▼
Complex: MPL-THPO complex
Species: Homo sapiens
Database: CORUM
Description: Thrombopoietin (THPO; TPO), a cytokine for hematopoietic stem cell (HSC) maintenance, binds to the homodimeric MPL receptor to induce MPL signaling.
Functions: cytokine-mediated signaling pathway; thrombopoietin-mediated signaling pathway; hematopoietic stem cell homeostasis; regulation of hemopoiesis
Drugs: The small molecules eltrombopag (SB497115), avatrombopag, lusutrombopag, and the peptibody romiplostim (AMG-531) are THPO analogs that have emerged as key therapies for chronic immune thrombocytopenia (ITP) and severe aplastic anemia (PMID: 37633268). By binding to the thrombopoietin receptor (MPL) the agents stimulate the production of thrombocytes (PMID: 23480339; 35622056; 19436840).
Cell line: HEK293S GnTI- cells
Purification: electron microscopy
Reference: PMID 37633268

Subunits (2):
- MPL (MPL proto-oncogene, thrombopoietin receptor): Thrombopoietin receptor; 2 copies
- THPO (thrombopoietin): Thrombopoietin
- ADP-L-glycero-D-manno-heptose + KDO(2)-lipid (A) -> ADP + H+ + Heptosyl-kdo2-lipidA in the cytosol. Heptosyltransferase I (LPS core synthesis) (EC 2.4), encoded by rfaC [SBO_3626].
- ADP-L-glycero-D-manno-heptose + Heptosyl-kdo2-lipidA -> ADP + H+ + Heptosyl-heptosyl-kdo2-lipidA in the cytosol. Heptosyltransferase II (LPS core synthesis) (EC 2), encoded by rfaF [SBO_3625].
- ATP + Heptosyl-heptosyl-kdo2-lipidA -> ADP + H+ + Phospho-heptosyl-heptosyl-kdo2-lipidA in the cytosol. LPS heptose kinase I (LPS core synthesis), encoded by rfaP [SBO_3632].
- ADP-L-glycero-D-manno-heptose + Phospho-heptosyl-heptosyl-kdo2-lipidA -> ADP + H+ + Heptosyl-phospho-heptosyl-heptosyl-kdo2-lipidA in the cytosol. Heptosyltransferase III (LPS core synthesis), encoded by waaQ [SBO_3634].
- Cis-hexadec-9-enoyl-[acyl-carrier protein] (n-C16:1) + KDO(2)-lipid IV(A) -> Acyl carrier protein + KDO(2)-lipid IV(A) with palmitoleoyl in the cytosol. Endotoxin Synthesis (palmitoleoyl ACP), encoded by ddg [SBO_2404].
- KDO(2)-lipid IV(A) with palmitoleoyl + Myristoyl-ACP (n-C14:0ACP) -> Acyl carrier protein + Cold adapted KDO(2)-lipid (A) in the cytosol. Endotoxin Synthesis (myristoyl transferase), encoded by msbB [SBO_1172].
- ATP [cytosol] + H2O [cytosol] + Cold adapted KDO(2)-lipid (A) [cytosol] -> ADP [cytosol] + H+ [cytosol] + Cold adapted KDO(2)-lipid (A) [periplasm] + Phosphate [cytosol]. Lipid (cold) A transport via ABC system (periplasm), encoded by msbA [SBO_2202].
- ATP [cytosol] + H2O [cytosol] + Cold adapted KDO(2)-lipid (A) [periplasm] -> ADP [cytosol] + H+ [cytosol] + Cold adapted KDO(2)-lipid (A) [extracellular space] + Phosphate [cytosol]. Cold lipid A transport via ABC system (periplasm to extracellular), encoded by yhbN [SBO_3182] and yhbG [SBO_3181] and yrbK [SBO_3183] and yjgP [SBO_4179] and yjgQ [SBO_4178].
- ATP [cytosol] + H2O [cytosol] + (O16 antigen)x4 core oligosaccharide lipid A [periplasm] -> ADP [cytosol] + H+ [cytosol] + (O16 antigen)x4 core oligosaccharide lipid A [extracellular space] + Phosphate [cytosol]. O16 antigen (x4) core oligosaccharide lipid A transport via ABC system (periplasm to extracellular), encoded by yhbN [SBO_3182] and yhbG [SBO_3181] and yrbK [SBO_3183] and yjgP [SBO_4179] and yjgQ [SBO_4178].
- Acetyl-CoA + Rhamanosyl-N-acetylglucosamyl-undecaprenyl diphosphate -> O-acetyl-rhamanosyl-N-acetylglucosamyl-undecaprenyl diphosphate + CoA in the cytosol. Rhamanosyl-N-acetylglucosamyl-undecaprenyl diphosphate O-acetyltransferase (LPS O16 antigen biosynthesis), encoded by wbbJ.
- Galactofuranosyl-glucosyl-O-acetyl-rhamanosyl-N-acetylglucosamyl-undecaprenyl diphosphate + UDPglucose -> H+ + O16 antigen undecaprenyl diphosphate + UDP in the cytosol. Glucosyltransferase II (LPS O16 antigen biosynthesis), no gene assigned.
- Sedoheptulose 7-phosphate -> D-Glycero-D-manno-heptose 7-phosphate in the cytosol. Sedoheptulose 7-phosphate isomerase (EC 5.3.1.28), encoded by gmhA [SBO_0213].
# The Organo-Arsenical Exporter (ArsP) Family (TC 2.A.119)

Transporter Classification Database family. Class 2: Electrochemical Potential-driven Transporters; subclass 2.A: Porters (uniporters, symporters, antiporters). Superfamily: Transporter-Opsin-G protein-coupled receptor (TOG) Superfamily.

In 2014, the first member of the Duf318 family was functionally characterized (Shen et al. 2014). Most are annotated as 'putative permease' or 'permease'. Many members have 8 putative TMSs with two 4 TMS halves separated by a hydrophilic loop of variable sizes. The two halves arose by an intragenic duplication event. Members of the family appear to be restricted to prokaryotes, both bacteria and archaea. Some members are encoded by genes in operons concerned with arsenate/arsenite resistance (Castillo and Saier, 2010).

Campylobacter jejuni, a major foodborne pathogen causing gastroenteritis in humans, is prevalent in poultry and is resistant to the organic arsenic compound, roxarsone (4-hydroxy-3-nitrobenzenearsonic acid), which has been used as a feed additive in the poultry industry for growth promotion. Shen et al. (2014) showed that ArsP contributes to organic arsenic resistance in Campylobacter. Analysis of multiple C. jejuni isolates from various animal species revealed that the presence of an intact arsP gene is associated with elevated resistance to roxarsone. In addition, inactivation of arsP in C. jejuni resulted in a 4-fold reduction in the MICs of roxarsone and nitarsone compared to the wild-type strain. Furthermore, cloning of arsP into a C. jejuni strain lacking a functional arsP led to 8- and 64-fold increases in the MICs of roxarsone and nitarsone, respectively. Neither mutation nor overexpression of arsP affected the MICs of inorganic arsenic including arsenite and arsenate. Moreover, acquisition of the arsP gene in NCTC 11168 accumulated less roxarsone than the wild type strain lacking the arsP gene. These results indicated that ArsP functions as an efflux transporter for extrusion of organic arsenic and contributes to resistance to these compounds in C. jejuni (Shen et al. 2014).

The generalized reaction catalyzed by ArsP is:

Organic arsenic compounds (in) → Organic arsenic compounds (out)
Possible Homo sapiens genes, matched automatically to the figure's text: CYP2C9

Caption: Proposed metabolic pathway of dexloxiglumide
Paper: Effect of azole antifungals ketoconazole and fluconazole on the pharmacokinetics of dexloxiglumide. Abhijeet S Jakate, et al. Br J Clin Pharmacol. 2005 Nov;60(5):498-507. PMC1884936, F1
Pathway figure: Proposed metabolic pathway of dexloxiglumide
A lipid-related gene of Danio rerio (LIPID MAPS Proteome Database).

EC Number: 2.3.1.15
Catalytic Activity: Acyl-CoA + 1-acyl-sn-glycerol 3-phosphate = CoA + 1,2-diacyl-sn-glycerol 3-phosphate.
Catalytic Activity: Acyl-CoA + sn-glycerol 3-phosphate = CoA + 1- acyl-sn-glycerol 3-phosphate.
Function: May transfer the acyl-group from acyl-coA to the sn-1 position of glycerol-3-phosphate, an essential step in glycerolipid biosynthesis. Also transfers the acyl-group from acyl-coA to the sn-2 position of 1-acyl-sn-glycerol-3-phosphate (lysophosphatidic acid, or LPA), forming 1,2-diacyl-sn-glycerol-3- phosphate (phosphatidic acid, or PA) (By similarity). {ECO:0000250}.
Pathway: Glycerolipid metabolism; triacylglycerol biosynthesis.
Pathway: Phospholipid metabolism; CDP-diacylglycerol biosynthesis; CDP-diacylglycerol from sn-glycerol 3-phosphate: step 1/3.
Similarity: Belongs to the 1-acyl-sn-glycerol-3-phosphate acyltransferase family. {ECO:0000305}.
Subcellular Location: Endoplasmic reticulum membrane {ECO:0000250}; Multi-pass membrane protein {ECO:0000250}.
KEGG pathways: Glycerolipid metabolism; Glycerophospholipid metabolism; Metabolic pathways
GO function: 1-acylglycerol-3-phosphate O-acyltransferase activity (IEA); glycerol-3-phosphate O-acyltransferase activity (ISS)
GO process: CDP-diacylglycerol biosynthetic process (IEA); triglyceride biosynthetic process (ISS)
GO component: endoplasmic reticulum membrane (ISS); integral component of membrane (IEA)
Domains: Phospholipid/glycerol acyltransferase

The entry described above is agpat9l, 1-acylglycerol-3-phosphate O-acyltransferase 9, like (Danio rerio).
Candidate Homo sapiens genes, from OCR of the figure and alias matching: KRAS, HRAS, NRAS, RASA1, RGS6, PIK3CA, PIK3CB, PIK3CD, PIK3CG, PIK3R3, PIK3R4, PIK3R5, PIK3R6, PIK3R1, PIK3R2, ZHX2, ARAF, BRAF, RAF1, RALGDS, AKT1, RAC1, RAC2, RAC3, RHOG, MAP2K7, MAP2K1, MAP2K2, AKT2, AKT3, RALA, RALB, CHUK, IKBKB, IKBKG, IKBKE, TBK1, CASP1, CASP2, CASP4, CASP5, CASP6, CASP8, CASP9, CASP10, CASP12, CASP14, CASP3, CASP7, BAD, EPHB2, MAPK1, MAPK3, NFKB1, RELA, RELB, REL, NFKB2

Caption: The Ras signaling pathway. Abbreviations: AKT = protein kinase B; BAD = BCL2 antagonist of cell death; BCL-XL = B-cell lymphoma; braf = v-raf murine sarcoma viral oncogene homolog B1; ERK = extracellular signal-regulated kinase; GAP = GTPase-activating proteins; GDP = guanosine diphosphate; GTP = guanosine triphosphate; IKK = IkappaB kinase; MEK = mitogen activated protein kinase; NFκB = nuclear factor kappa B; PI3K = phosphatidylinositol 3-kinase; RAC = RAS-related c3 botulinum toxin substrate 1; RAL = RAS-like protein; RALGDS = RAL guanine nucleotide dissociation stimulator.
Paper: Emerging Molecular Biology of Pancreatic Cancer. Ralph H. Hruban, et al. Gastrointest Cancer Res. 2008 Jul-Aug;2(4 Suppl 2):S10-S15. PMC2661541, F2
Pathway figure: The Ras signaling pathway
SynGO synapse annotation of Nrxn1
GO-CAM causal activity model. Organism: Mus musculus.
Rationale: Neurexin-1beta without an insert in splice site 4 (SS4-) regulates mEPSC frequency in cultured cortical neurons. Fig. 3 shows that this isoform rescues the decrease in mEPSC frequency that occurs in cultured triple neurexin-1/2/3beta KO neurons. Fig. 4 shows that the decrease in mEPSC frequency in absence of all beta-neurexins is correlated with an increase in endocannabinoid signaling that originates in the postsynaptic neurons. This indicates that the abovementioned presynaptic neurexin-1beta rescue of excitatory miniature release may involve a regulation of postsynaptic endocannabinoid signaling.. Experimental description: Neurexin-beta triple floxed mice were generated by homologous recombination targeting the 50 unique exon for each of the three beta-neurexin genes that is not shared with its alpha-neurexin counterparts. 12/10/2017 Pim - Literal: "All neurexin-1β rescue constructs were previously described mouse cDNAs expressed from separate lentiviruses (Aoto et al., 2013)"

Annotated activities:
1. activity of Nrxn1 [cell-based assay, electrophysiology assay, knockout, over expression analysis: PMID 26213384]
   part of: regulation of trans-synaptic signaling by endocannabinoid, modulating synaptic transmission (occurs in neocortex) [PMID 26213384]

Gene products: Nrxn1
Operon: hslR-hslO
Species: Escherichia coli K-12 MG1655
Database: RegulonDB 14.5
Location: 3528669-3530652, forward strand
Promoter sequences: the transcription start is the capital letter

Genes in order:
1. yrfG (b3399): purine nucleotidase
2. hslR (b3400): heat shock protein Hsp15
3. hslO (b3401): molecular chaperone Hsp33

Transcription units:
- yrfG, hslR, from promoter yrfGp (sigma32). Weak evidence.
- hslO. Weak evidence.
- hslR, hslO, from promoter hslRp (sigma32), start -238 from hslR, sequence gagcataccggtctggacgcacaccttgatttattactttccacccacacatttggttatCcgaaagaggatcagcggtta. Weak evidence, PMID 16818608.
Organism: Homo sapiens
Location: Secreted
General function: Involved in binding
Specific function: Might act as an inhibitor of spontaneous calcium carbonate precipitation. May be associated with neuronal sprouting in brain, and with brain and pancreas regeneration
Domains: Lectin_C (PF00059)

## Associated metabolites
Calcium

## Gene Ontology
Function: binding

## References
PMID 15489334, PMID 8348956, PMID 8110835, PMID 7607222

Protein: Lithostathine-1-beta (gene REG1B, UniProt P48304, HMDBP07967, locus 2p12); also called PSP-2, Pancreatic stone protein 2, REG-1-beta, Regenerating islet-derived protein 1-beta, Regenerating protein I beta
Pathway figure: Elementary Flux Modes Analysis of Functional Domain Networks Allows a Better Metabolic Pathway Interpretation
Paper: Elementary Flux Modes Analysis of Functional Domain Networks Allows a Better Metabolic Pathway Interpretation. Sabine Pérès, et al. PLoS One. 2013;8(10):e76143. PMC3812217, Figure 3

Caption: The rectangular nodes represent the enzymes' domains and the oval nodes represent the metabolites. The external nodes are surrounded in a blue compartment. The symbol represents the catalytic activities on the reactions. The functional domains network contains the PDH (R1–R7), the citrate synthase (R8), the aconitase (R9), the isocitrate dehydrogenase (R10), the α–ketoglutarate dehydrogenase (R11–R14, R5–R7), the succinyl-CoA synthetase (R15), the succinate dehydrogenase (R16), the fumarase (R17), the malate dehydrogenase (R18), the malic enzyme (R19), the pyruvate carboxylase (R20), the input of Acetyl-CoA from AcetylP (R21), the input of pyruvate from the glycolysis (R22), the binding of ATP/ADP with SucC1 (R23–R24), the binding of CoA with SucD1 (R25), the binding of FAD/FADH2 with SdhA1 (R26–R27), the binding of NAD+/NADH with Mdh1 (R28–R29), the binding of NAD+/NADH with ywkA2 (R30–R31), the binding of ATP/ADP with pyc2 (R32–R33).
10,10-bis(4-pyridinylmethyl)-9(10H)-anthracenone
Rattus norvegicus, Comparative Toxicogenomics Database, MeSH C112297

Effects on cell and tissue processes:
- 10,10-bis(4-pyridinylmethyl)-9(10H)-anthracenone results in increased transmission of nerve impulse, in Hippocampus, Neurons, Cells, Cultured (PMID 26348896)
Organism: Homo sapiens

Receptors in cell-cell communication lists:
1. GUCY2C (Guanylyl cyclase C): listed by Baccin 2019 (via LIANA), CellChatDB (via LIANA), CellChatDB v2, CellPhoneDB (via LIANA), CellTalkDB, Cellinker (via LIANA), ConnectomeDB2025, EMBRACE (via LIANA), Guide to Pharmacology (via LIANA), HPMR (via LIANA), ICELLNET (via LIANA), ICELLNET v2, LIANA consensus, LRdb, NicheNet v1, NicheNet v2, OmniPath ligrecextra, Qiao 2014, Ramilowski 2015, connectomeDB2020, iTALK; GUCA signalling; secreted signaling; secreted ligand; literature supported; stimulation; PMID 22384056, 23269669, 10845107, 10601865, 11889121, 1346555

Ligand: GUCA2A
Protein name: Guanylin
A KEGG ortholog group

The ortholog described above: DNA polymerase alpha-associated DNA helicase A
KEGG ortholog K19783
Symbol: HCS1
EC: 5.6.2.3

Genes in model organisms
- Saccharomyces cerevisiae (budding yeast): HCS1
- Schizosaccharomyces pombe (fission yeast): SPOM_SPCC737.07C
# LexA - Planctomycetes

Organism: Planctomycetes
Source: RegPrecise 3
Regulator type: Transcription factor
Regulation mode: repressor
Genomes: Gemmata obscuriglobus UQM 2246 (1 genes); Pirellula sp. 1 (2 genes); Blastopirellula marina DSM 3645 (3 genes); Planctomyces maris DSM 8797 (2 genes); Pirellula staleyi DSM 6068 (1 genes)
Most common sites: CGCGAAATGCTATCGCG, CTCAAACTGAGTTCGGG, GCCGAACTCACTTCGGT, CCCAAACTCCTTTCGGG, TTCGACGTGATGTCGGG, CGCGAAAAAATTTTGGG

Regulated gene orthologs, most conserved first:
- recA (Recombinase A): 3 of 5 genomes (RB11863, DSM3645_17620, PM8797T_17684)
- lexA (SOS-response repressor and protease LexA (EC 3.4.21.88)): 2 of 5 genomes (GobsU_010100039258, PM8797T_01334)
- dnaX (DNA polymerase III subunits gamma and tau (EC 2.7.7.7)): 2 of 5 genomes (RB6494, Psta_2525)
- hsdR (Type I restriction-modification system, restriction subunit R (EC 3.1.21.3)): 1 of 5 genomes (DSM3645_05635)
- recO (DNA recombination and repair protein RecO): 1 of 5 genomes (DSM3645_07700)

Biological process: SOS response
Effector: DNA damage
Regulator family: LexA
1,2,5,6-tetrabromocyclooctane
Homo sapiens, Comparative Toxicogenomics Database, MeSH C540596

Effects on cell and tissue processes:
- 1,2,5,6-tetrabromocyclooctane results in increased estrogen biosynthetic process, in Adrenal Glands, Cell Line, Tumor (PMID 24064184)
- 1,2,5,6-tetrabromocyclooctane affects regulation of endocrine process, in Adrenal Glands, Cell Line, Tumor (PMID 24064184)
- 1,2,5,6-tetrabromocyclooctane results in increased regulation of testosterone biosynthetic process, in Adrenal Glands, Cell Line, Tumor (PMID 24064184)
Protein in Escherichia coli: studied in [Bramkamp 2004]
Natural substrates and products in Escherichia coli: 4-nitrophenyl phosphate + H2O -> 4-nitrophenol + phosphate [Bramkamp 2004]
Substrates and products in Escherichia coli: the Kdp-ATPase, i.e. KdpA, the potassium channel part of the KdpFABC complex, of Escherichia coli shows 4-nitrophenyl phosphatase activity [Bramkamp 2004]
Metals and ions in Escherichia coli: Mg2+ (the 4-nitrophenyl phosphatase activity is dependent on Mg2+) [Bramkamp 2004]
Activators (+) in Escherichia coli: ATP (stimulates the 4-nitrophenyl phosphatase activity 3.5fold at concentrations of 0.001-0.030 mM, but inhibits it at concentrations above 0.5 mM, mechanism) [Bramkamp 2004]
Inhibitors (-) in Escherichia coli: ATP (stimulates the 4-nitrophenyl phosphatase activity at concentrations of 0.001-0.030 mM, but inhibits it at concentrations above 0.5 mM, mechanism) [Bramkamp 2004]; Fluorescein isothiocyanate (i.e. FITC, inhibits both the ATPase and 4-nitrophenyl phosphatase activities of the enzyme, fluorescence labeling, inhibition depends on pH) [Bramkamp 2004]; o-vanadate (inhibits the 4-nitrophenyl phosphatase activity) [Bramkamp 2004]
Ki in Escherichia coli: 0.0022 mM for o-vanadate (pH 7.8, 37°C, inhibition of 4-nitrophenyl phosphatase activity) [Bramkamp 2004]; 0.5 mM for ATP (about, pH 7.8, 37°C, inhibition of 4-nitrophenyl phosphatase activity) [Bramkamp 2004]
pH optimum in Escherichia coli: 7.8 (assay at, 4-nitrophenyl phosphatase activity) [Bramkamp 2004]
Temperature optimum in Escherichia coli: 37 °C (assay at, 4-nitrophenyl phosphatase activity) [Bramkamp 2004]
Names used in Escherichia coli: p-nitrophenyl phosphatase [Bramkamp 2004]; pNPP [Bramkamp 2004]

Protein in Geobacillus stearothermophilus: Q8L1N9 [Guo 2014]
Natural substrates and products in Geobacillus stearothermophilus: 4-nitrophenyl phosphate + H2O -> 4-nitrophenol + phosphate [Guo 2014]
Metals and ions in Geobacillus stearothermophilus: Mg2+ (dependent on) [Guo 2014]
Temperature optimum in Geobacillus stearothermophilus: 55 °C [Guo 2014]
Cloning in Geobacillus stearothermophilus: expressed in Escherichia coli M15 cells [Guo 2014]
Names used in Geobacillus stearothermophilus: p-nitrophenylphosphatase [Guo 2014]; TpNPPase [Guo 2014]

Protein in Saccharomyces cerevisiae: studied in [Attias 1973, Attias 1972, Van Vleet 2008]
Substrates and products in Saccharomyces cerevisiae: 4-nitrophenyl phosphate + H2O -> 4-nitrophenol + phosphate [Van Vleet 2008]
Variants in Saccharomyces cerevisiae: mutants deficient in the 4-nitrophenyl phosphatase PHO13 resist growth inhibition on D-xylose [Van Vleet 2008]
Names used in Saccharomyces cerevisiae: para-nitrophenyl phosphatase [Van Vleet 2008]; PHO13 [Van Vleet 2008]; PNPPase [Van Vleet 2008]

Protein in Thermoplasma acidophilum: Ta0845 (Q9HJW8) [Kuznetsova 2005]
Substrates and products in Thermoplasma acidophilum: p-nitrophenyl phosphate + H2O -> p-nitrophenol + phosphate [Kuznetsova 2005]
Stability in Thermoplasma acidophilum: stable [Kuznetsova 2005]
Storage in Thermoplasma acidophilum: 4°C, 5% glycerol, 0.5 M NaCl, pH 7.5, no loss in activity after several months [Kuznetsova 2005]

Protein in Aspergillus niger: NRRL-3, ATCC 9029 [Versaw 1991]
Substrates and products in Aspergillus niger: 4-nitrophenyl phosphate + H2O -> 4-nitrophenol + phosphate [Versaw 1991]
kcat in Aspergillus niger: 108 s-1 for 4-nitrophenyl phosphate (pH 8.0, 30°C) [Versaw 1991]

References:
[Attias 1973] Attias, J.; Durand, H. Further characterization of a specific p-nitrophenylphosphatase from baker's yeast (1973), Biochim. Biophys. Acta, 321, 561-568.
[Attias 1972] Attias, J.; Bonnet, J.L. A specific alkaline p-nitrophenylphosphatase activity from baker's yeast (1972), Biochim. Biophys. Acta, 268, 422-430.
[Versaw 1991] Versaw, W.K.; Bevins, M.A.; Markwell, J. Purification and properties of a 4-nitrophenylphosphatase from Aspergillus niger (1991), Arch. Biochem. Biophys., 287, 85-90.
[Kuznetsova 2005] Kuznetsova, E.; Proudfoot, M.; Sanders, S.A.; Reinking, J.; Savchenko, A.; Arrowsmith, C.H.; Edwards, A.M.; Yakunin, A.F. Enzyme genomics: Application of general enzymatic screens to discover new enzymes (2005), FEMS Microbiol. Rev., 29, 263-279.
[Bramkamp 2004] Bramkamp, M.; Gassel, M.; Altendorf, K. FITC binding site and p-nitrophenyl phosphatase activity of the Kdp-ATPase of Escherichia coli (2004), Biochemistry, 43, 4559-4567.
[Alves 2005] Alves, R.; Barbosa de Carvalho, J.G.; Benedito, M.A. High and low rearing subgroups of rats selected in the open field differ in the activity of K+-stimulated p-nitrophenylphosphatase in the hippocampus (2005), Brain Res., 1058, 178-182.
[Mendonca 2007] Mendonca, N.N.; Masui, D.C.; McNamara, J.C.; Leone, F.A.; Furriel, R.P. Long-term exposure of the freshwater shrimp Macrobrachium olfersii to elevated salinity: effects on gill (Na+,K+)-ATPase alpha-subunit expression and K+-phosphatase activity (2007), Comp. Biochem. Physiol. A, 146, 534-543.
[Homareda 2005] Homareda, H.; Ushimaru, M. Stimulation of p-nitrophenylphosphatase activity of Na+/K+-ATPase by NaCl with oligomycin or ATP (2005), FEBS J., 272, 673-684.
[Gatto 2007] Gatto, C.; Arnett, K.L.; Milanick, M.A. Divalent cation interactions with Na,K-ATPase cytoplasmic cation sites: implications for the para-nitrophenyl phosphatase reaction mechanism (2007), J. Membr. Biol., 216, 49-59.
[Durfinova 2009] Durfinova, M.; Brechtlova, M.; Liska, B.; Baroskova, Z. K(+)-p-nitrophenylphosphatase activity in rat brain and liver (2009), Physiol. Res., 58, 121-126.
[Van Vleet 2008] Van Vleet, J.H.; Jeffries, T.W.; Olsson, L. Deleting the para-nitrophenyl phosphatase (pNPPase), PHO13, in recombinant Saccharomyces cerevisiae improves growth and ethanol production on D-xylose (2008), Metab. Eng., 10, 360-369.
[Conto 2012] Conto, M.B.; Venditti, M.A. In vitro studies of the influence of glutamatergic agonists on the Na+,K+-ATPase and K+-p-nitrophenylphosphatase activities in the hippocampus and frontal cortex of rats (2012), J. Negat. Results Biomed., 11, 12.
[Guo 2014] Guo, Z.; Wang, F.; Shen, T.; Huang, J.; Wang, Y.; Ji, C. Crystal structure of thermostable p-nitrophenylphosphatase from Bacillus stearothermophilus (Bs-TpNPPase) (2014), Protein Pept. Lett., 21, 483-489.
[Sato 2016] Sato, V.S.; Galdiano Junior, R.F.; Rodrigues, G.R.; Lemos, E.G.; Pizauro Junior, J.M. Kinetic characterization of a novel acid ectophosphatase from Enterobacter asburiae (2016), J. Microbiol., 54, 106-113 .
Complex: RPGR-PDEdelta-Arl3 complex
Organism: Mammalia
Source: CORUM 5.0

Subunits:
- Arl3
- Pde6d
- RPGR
▲
Activity:
For the listing above, state how many lines include the word "dependent", and give only the number.

Exercise answer:
2